Struck-off doctor hit with temporary further ban after Age reporting

The Victorian Health Complaints Commissioner has slapped an interim prohibition order on a struck-off doctor who had been working for a complementary medicine provider, after The Age revealed his medical licence had been cancelled after two of his patients died.

The former doctor, Malcolm Traill, had told The Age the Hawthorn-based National Institute of Integrative Medicine hired him in 2012 despite knowing he had lost his medical licence.

Former doctor Malcolm Traill.

He said he was hired as a technician for one of the institute’s hyperthermia machines – an alternative cancer therapy that heats the body using microwaves.

During the time he was there, the institute provided hyperthermia treatment to between 600 and 700 people, he said.

The National Institute of Integrative Medicine conducts complementary medicine research and offers treatment, including for cancer. A series of articles in The Age this year raised concerns about its operation and led Victoria’s Health Minister to ask the healthcare watchdog to investigate.

After questions from The Age, an institute spokesman said Mr Traill “was not employed as a medical practitioner by NIIM”.

The National Institute of Integrative Medicine, which is based in Hawthorn.Credit:Penny Stephens

“He is no longer in our employ.”

On Friday, the Victorian Health Complaints Commissioner issued an interim prohibition order on Mr Traill, banning him from offering any health services for up to 12 weeks while an investigation is under way.

Interim prohibition orders are made when the commissioner “is satisfied that it is necessary to make this order to avoid a serious risk to the health, safety or welfare of the public”.

Victorian Health Complaints Commissioner Karen Cusack said she “did not make interim prohibition orders or publish warning statements lightly”.

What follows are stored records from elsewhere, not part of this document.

One subsystem of D_formicigenerans (behzadk/ParaGEM), a genome-scale metabolic model of an organism or community that the file does not name: 3 reactions and 5 genes.
The model file names no subsystems; reactions are grouped by the subsystem or pathway that their identifiers have in BiGG, VMH, KEGG or MetaCyc.

1. Glutamine synthetase, EC 6.3.1.2
   ATP + L-Glutamate + Ammonium → ADP + L-Glutamine + H+ + Phosphate  (cytosol)
   Genes: EDR47585_1 or EDR48348_1

2. Glutamate synthase (NADPH), EC 1.4.1.13
   2-Oxoglutarate + L-Glutamine + H+ + NADPH → 2 L-Glutamate + NADP+  (cytosol)
   Genes: EDR46507_1 and EDR46508_1

3. Glutamate dehydrogenase (NADP), EC 1.4.1.4
   L-Glutamate + H2O + NADP+ ⇌ 2-Oxoglutarate + H+ + NADPH + Ammonium  (cytosol)
   Genes: EDR47700_1

Subsystem: Glutamate metabolism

Health Complaints Commissioner Karen Cusack

“But where allegations of unsafe or unethical health service practices are raised, I will take action to avoid a risk to the health, safety or welfare of the Victorian public.

“I would encourage any person who is concerned about the care they or a family member or
friend may have received from Malcolm Traill to contact my office on 1300 582 113 or via
our online complaint form at hcc.vic.gov.au/make-complaint.”

Mr Traill earlier told The Age he had been recruited by the institute in 2012 after it bought a hyperthermia machine.

“[The medical board] got me for treating with hyperthermia. And then I was taken by NIIM,” Mr Traill said. “I said ‘what about the bureaucrats?’, and [they] said ‘it’s all right, [we’re] great friends with people on the Peter Mac, we’re buddy-buddies, and we’re right,’ ” he said.

“[NIIM] have a Chinese machine, which we call the NRL. That particular one, uses like a microwave oven principle, radio waves, down at a lot lower frequency. Tumours don’t like being heated up very much.

“We’ve never killed anyone yet. Treated a lot of them. I sometimes wondered how the heart manages to handle it when we treat the chest, but never had any problems.”

In 2006, Mr Traill’s medical registration was cancelled after the Medical Practitioners Board of Victoria found he failed “to exercise the care and skill of a competent medical practitioner in his treatment in 2000 and 2001 of three patients suffering from cancer”.

One, a five-year-old boy, received “microwave therapy” before dying.In a second case, Mr Traill treated a woman with lung cancer with hyperthermia, microwave therapy and lithium. She later died. At a hearing about Mr Traill’s medical registration, the tribunal heard her cancer was “potentially curable”.

Mr Traill and the National Institute of Integrative Medicine have been contacted for comment.